*What to do:*
For the records below, print the lines from the line with "S-Adenosyl-L-homocysteine (C00021, C14H20N6O5S)" through the line with "Mitomycin A /" exactly as written; include both end lines and exclude the rest.

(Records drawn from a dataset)
# S-adenosyl-L-methionine:6-demethylmitomycin-A 6-O-methyltransferase
KEGG reaction R11191

Equation:
S-Adenosyl-L-methionine + 7-Demethylmitomycin A <=> S-Adenosyl-L-homocysteine + Mitomycin A

Compounds:
  S-Adenosyl-L-methionine (C00019, C15H22N6O5S)
  S-Adenosyl-L-homocysteine (C00021, C14H20N6O5S)
  Mitomycin A (C21161, C16H19N3O6)
  7-Demethylmitomycin A (C21163, C15H17N3O6)

Substrate-product pairs:
  S-Adenosyl-L-methionine / S-Adenosyl-L-homocysteine (RC00003)
  Mitomycin A / 7-Demethylmitomycin A (RC01895)

Enzymes:
  mitomycin 6-O-methyltransferase (EC 2.1.1.316)

Cross-references:
  RHEA: 45107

*Result of the exercise:*
  S-Adenosyl-L-homocysteine (C00021, C14H20N6O5S)
  Mitomycin A (C21161, C16H19N3O6)
  7-Demethylmitomycin A (C21163, C15H17N3O6)

Substrate-product pairs:
  S-Adenosyl-L-methionine / S-Adenosyl-L-homocysteine (RC00003)
  Mitomycin A / 7-Demethylmitomycin A (RC01895)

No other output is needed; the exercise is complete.